Float means a floating-point number. These numbers have a decimal point. These are used when more precision is needed-in for money, measurements or scientific calculation examples.
Examples:
a = 3.14
b = -0.005
c = 2.0
Python treats everything that consists of a decimal point even if that decimal is not visible (for instance, in the example of 2.0), as a float.
Key Differences Between int and float
Let's have a quick on the main points that set these two apart:
Decimal Point: The absence of decimal point for int, presence of decimal point for float.
Precision: float can represent very small or very large values with decimal points, but might lose precision after many digits.
Memory and Performance: int operations are usually slightly faster and more precise because they don't deal with fractional parts.
Usage: Use int for counting or indexing. Use float for measurements, currency (with caution), and more precise math.
When is Float Precision a Concern?
While floats are strong they have a small cost—precision errors. Because computers store floating-point numbers in binary, not every decimal value can be exactly represented. This sometimes leads to small rounding errors.
Example:
x= 0.1 + 0.2
print(x) # Output: 0.30000000000000004
This might not matter in average programming, but even small error like this may have a large impact when using it for financial application, science research or engineering tools.
In such circumstances, you may:
Use the decimal module for more accurate decimal arithmetic.
Round the result using round() when displaying or storing values.
Avoid comparison of floats directly (==), use checking if they are "close enough."
6.How are strings handled in Python? Explain indexing and slicing. Are strings mutable?
Strings:Imagine you type a word or a sentence on your computer. In Python, that's called a string. It's just a bunch of letters (or numbers or symbols) all in a row.
Indexing (Looking at One Letter at a Time) :
Think of each letter in your word having a secret number, starting from zero for the very first letter.
For example, in the word "APPLE":
"A" is at number 0
"P" is at number 1
"P" is at number 2
"L" is at number 3
"E" is at number 4
If you want to see a specific letter, you just use its number in square brackets []:
word = "APPLE"
first_letter = word[0] # You'll get "A"
third_letter = word[2] # You'll get "P"
You can even count from the back using minus signs:
last_letter = word[-1] # You'll get "E"
second_last = word[-2] # You'll get "L"
Slicing :
Taking a Piece of the Word
What if you want a part of the word, like "APP"?

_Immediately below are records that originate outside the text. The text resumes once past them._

SynGO synapse annotation of Mdga2
GO-CAM causal activity model. Organism: Rattus norvegicus.
Rationale: Figure 8: authors designed new DNA vectors based on the CRISPR/Cas9 strategy to achieve single-cell knock-out of MDGA1 or MDGA2 in dissociated neurons. At DIV10, an almost doubling in the number of PSD-95 (DLG4) puncta per unit dendrite length without a change in PSD-95 area, was observed in rat hippocampal neurons expressing gRNAs to MDGA1 or MDGA2 relatively to control gRNA (Figure 8A-C). However, MDGAs knock-out has no effect on synaptic density in DIV 14 neurons (Figure 8, figure supplement 3). Authors conclude that both MDGA1 and MDGA2 mainly impair excitatory post-synaptic assembly in the early phase of synaptogenesis. Author summary; "We demonstrate that both MDGA1 and MDGA2 (Figure 1, 2) are essentially non-synaptically enriched molecules that exhibit fast diffusion in the dendritic membrane (Figure 3, 4). Moreover, the knock-down of MDGAs selectively increases excitatory synapse density (Figure 8) and as a consequence reduces the surface mobility of both NLGN1 (Figure 5, 6) and AMPARs (Figure 7), increases AMPAR-mediated mEPSC frequency and evoked EPSC amplitude (Figure 9), as well as NLGN1 phosphosignaling (Figure 6). Thus, by shielding a fraction of NLGN1 from binding to pre-synaptic NRXNs, MDGAs negatively regulates NLGN function in excitatory synaptic differentiation (Figure 10).". Experimental description: M&M: "Organotypic slice culture and single-cell electroporation. Organotypic hippocampal slice cultures were prepared from postnatal day 2 Sprague-Dawley rats" "DNA constructs Rat V5-MDGA1, V5-MDGA2, HA-MDGA1, HA-MDGA2, shMDGA1, shMORB (shCTRL), sh-RNA resistant HA-MDGA1 (rescue) constructs as described previously (Elegheert et al., 2017; Pettem et al., 2013) were kind gifts from A.M. Craig (University of British Columbia, Vancouver, OR). Mouse AP-tagged NLGN1, biotin ligase (BirAER), shMDGA2, and mApple-V5-MDGA2 rescue plasmids (Loh et al., 2016) were gifts from A. Ting (Stanford University, CA). AP-MDGA1 and AP-MDGA2 were generated by replacing the V5 tag of the V5-MDGA1 and V5-MDGA2 constructs, respectively, by the 15 amino acids AP tag (5'-GGCCTGAACGATATCTTCGAGGCCCAGAAGATCGAGTGGCACGAG-3') using the HD-In-Fusion kit (Takara). The linker 5'-GGAGGATCAGGAGGATCA-3' was added after the AP tag. AP-MDGA1 and AP-MDGA2 rescue constructs were generated by inserting the mutations responsible for the resistance to the respective shRNAs obtained from HA-MDGA1 and mApple-V5-MDGA2 rescue constructs, respectively, using the HD-In-Fusion kit. HA-MDGA2 rescue was created by replacing the AP tag from the AP-MGDA2 rescue construct by the HA tag using the HD-In-Fusion kit."

Annotated activities:
1. activity of Mdga2 [cell-based assay, confocal microscopy, knockout: PMID 35532105]
   part of: regulation of synapse maturation (occurs in glutamatergic synapse (part of hippocampal formation)) [PMID 35532105]

Gene products: Mdga2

You can "slice" it out. You tell Python where to start and where to end (but it stops just before the end) using a colon : in the square brackets:
word = "APPLE"
first_three = word[0:3] # You'll get "APP" (from number 0 up to, but not including, number 3)
from_second_on = word[1:] # You'll get "PPLE" (from number 1 to the end)

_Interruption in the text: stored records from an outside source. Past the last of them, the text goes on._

Organism: Homo sapiens
Assembly: Heterotrimer

Components:
- ATP1A1 (Sodium/potassium-transporting ATPase subunit alpha-1, UniProt P05023), 1 copy
- ATP1B1 (Sodium/potassium-transporting ATPase subunit beta-1, UniProt P05026), 1 copy
- FXYD5 (FXYD domain-containing ion transport regulator 5, UniProt Q96DB9), 1 copy

Ligands: Mg2+ (CHEBI:18420); Rb+ (CHEBI:49847); K+ (CHEBI:29103); Na+ (CHEBI:29101); ATP (CHEBI:15422)
EC: 7.2.2.13
Rhea reactions: RHEA:18353
Reactome: R-HSA-936770
Evidence: biological system reconstruction evidence based on paralogy evidence used in manual assertion (ECO:0005546)
References: PMID 18075585, PMID 25772291, PMID 19542013, PMID 36926029, PMID 21228272

Complex: Sodium:potassium-exchanging ATPase complex, FXYD5 variant
Complex Portal accession: CPX-8143
Also called: Sodium:potassium-exchanging ATPase complex, dysadherin variant; Na+/K+ pump; Na(+)/K(+) pump; Na(+)/K(+)-exchanging ATPase complex; sodium:potassium ATPase pump; Na(+)/K(+) ATPase alpha-beta-gamma complex; sodium:potassium ATPase alpha-beta-gamma complex; sodium:potassium pump; Na+/K+ ATPase alpha-beta-gamma complex; Na(+)/K(+)-ATPase pump; Na+/K+-exchanging ATPase complex; Na+/K+-ATPase pump

An ATPase-dependent transmembrane transport complex capable of generating electrochemical gradients by exchanging three intracellular sodium ions for two extracellular potassium ions during each cycle of ATP hydrolysis. Na+/K+ pumps can also generate an inward current of protons. Each transport cycle comprises a sequence of conformational transitions that permit extracellular K+ ions to access the binding sites in phosphorylated pumps and cytoplasmic Na+ ions to access the sites after dephosphorylation . Binding of the third Na+ ion triggers autophosphorylation, and binding of the second K+ ion prompts auto-dephosphorylation. This coupling of alternating ion access to ATP hydrolysis ensures forward, energetically uphill, progress of the Na+/K+ transport cycle. The larger pumped Na+ efflux than K+ influx constitutes outward current, a direction tending to make the membrane potential more negative. However, because each step in the cycle is reversible , if the normally transported intracellular Na+ and extracellular K+ are both scarce, the cycle can run backward, thus synthesizing ATP and generating inward, depolarizing current. Variants containing ATP1A1-ATP1B1 appear to be most widely expressed.

Properties: The alpha subunit contains the Na+, K+ and ATP binding sites. The beta subunit is required for routing of the alpha subunit to the plasma membrane and for occlusion of the K+ ions. The gamma subunit regulates the pumping activity in a tissue- and isoform-specific way. Occlusion of K+ is vital for the stability of the complex.

Gene Ontology: sodium:potassium-exchanging ATPase complex (GO:0005890); cellular sodium ion homeostasis (GO:0006883); potassium ion import across plasma membrane (GO:1990573); sodium ion export from cell (GO:0036376); establishment or maintenance of transmembrane electrochemical gradient (GO:0010248); hydrogen ion transmembrane transport (GO:1902600); cellular potassium ion homeostasis (GO:0030007); sodium:potassium-exchanging ATPase activity (GO:0005391); ATP binding (GO:0005524); potassium ion binding (GO:0030955); sodium ion binding (GO:0031402); proton binding (GO:1901691); hydrogen ion transmembrane transporter activity (GO:0015078)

up_to_third = word[:3] # You'll get "APP" (from the beginning up to, but not including, number 3)
Mutability:
Strings in Python are immuatable means that once string is created it's contents can not be changed.
Can You Change the Word After You Type It?
Here's a big thing to remember: once you make a word (a string) in Python, you can't go back and change the letters in the original word directly. It's like writing in pen – you can't just erase a letter.
If you want to make a new word that's almost the same but with a change, you have to create a brand new word. For example, to change "APPLE" to "BPPLE", you'd make a new one:
word = "APPLE"
new_word = "B" + word[1:] # You make "BPPLE" by putting "B" in front of "PPLE" from the old word.
So, Python treats words (strings) as fixed. You can easily look at them and take parts of them, but you can't change the original. If you need a change, you just make a new one.